→ Task brief: If a line in the following entries holds the string "optimum", include it in the tally. State the total and nothing further.

◆ ◆ ◆

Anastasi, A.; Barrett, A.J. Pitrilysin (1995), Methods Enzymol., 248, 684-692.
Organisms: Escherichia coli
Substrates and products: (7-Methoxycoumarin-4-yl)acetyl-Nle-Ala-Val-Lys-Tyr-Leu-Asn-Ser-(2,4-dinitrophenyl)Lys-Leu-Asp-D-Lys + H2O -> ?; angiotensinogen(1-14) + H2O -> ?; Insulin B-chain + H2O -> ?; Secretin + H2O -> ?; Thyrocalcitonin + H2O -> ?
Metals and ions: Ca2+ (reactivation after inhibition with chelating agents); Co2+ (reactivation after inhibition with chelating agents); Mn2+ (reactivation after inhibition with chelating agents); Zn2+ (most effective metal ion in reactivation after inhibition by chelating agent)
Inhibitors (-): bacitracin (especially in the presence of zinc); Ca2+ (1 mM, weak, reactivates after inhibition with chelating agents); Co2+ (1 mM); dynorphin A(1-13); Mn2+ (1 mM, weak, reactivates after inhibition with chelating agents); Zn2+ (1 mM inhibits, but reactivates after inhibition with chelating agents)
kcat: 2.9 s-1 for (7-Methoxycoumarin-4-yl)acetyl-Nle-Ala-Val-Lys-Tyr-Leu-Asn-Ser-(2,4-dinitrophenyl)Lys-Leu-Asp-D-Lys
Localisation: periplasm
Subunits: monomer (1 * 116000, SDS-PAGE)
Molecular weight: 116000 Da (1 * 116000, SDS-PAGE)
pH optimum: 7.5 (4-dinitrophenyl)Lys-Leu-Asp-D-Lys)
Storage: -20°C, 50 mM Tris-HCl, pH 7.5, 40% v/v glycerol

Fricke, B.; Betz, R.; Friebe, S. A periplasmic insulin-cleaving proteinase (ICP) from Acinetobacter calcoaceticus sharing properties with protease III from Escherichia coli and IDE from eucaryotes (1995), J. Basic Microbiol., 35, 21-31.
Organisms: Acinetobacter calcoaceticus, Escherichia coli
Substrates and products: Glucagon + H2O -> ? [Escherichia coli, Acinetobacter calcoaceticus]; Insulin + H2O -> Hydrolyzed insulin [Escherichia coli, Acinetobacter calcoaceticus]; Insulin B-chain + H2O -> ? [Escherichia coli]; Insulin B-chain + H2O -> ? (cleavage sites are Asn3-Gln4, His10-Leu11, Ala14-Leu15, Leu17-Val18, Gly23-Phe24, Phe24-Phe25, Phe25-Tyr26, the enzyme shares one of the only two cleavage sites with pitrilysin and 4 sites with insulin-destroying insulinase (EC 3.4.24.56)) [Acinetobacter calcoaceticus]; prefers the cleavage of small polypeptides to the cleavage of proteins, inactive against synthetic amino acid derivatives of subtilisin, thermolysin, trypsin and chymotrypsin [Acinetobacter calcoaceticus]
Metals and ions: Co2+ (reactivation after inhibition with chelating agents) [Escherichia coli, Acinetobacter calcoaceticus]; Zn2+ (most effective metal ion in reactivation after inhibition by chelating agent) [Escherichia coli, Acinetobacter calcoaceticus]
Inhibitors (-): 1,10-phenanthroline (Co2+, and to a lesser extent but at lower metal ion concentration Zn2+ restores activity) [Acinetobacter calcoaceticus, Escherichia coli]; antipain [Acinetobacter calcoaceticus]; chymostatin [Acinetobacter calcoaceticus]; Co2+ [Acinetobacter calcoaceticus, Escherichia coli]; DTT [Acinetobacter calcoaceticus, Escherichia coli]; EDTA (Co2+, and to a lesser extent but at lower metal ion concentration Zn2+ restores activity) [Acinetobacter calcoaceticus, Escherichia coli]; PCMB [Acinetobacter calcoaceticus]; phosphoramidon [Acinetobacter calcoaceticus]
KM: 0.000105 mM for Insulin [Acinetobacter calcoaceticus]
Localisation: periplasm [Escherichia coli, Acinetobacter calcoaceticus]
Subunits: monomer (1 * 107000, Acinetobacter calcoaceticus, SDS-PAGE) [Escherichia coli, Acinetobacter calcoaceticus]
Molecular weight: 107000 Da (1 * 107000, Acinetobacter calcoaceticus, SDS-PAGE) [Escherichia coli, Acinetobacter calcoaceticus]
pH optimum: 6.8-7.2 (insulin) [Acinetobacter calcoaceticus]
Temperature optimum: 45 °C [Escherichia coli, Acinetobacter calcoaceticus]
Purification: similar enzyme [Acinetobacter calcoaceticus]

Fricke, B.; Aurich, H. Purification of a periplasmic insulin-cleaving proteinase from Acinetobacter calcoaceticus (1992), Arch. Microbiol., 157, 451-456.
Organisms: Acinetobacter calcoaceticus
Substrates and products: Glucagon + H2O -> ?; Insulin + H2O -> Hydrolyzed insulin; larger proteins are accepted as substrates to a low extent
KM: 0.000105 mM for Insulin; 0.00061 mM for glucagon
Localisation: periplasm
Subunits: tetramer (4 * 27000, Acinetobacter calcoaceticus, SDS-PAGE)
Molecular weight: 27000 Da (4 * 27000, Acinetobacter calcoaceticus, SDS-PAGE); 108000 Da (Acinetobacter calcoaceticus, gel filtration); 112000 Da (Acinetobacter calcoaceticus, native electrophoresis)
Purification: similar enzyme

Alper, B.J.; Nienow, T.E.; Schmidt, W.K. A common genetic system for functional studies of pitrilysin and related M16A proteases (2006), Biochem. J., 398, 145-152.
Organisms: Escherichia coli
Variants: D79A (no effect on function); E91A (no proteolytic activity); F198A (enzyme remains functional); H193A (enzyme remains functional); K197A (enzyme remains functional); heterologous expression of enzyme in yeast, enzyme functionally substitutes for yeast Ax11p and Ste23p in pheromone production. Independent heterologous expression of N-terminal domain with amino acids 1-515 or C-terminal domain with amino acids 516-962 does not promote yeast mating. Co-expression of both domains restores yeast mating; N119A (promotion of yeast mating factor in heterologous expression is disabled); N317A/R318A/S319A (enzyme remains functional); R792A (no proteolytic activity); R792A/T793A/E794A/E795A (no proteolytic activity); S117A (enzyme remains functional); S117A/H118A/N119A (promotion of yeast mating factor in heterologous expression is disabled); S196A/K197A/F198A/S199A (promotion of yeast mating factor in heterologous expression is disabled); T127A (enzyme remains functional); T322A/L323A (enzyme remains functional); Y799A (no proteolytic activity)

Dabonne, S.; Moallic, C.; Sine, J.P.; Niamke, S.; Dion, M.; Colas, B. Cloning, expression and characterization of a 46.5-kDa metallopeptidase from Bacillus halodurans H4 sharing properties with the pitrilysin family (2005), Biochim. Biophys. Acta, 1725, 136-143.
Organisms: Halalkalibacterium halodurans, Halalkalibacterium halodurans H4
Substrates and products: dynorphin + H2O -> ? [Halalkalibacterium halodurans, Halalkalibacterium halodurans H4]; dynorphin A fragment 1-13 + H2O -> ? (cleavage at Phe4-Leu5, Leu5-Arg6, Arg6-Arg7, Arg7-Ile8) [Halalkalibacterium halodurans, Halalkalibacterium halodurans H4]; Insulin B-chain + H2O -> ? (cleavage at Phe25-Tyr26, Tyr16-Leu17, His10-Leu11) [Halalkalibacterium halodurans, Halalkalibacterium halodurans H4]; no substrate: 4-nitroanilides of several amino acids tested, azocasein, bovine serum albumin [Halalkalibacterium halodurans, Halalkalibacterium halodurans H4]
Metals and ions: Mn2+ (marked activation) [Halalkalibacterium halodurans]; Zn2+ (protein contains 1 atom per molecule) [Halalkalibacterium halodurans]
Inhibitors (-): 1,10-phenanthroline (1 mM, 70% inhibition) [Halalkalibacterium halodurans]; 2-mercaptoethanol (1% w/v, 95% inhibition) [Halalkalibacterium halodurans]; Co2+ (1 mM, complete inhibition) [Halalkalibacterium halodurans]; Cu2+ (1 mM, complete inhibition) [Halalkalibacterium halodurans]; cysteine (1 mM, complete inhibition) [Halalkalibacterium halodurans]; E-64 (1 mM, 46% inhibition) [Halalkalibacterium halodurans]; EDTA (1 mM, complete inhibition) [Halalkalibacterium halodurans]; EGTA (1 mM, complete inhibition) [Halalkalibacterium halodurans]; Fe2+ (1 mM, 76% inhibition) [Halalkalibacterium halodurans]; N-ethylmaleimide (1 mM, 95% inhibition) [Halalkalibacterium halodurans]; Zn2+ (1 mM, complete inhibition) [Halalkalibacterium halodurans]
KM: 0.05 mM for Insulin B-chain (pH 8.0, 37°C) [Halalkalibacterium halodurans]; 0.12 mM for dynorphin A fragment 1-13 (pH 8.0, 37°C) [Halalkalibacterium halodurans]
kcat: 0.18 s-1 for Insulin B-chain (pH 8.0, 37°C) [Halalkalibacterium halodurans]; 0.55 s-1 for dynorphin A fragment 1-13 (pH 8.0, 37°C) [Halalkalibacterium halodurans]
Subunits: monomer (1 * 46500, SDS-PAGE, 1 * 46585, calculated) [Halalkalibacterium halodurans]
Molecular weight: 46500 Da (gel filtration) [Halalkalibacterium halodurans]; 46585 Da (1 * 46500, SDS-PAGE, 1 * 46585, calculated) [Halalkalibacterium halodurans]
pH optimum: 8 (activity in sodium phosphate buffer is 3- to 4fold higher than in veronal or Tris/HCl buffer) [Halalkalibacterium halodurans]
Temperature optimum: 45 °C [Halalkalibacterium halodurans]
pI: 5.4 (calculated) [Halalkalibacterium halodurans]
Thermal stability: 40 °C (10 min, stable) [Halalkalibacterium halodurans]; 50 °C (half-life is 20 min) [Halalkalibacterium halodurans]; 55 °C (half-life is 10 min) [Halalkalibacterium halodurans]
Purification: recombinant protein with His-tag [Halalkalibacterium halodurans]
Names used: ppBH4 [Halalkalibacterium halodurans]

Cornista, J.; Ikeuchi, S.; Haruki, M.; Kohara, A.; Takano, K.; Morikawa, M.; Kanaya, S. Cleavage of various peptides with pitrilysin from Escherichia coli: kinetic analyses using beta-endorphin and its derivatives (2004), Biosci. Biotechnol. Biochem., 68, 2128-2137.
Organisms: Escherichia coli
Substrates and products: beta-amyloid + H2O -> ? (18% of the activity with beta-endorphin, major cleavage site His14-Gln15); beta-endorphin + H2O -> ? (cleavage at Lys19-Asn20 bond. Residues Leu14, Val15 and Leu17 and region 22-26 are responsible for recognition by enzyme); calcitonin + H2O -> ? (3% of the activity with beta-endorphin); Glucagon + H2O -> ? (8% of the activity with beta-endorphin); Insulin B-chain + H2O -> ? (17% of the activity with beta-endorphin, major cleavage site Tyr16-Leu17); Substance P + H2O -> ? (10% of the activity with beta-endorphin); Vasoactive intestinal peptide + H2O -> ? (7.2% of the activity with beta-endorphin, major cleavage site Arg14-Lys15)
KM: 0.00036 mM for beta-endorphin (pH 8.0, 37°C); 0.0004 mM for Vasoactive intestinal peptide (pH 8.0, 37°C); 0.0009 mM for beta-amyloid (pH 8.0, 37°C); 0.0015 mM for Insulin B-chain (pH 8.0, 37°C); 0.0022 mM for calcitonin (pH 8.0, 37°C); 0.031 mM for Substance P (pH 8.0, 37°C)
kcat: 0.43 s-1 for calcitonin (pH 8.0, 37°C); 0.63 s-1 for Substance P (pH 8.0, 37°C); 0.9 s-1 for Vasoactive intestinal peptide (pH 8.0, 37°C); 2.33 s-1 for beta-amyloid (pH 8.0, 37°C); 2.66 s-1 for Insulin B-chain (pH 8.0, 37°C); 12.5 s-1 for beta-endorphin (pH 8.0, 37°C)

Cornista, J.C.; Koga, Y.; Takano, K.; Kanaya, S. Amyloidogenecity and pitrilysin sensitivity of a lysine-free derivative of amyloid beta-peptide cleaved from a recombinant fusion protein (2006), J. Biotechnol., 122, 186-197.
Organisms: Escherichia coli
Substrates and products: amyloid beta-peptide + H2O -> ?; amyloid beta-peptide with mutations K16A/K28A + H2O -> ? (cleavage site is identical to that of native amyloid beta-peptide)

◆ ◆ ◆

→ Solution to the problem: 5